Boltara — Pemerintah Kabupaten Bolaang Mongondow Utara (Boltara) kembali meraih opini Wajar Tanpa Pengecualian (WTP) dari Badan Pemeriksa Keuangan (BPK) RI atas laporan keuangan tahun anggaran 2025.

Laporan Hasil Pemeriksaan (LHP) tersebut diterima Wakil Bupati Boltara, Mohammad Aditya Pontoh, didampingi Ketua DPRD Frangky Chendra, di Kantor Perwakilan BPK RI Sulawesi Utara, Manado, Jumat (29/05/2026).

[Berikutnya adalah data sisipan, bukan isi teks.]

2'-deoxy-alpha-D-ribose 1-phosphate degradation in an organism or community that the file does not name
Subsystem of L_lactis_NZ9000 (DriesClose/Validation-PaRMMoSaHN), a genome-scale metabolic model of an organism or community that the file does not name. It holds 6 reactions and 3 genes.

- Ribose 1-phosphate ⇌ ribose-5-phosphate in the cytosol. D-Ribose 1,5-phosphomutase (EC 5.4.2.7, 2.7.5.6), encoded by KDHFCO_08300.
- NAD + CoA + Butanal ⇌ H+ + NADH + Butyryl-CoA in the cytosol. butanal:NAD+ oxidoreductase (CoA-acylating) (EC 1.2.1.10), encoded by KDHFCO_12640.
- deoxyribose-1-phosphate ⇌ deoxyribose-5-phosphate in the cytosol. 2-Deoxy-D-ribose 1-phosphate 1,5-phosphomutase (EC 5.4.2.7, 2.7.5.6), encoded by KDHFCO_08300.
- deoxyribose-5-phosphate ⇌ Acetaldehyde + Glyceraldehyde3-phosphate in the cytosol. 2-deoxy-D-ribose-5-phosphate acetaldehyde-lyase (D-glyceraldehyde-3-phosphate-forming) (EC 4.1.2.4), encoded by KDHFCO_05570.
- NAD + CoA + Acetaldehyde ⇌ H+ + NADH + Acetyl-CoA in the cytosol. acetaldehyde:NAD+ oxidoreductase (CoA-acetylating) (EC 1.2.1.10), encoded by KDHFCO_12640.
- Ribose 1-phosphate ⇌ alpha-D-Ribose 5-phosphate in the cytosol. D-Ribose 1,5-phosphomutase (EC 5.4.2.7, 2.7.5.6), encoded by KDHFCO_08300.

Genes: KDHFCO_12640, KDHFCO_08300, KDHFCO_05570
SRR9275121.asm1 (Gibbons-Lab/2021_microbiome_course_data): Thiamine metabolism
Organism: an organism or community that the file does not name
4 reactions and 3 genes.
The model file names no subsystems; reactions are grouped by the subsystem or pathway that their identifiers have in BiGG, VMH, KEGG or MetaCyc.

1. Thiamin phosphatase, EC 3.1.3.2
   H2O + Thiamin monophosphate -> Phosphate + Thiamin  (cytosol)

2. Thiamine diphosphokinase, EC 2.7.6.2
   ATP + Thiamin -> AMP + H+ + Thiamine diphosphate  (cytosol)
   Genes: k141_25_112

3. Thiaminase, EC 3.5.99.2
   H2O + Thiamin -> 4-Amino-5-hydroxymethyl-2-methylpyrimidine + 4-Methyl-5-(2-hydroxyethyl)-thiazole + H+  (cytosol)
   Genes: k141_9_2

4. Thiazole synthesis from xylulose
   L-Cysteine + 1-deoxy-D-xylulose + Oxidized ferredoxin + L-Tyrosine -> 4-Hydroxy-benzyl alcohol + 4-Methyl-5-(2-hydroxyethyl)-thiazole + CO2 + Reduced ferredoxin + H2O + 2 H+ + Ammonium + Pyruvate  (cytosol)
   Genes: k141_51_295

Capaian ini menandai keberhasilan Pemkab Boltara mempertahankan opini WTP selama 10 tahun berturut-turut sejak 2016, sekaligus menunjukkan konsistensi dalam pengelolaan keuangan daerah yang transparan dan akuntabel.

Wakil Bupati Aditya Pontoh mengatakan, raihan tersebut merupakan hasil kerja kolektif seluruh perangkat daerah dalam menjaga tata kelola keuangan yang sesuai ketentuan.

“WTP adalah hasil dari kerja kolektif seluruh perangkat daerah dalam memastikan bahwa setiap rupiah uang rakyat dikelola secara tertib, transparan, akuntabel, dan sesuai peraturan perundang-undangan,” ujarnya.

Ia menegaskan, opini WTP bukan sekadar capaian administratif, melainkan cerminan disiplin tata kelola dan komitmen birokrasi dalam menjaga amanah publik.

“Opini Wajar Tanpa Pengecualian bukan sekadar prestasi administratif, tetapi menjadi keharusan sekaligus cermin konsistensi pengendalian dan kesungguhan birokrasi,” tambahnya.

Aditya juga menyebut, capaian tersebut tidak terlepas dari peran Bupati Boltara, Sirajudin Lasena, yang dinilai konsisten melakukan evaluasi terhadap kinerja pengelolaan keuangan daerah.

“Prestasi ini tidak lepas dari kendali Bupati yang terus melakukan evaluasi, sehingga Boltara kembali meraih WTP,” tutupnya.

Turut hadir dalam penyerahan LHP tersebut Inspektur Daerah Kristanto Nani serta sejumlah pimpinan Organisasi Perangkat Daerah (OPD) di lingkungan Pemkab Boltara.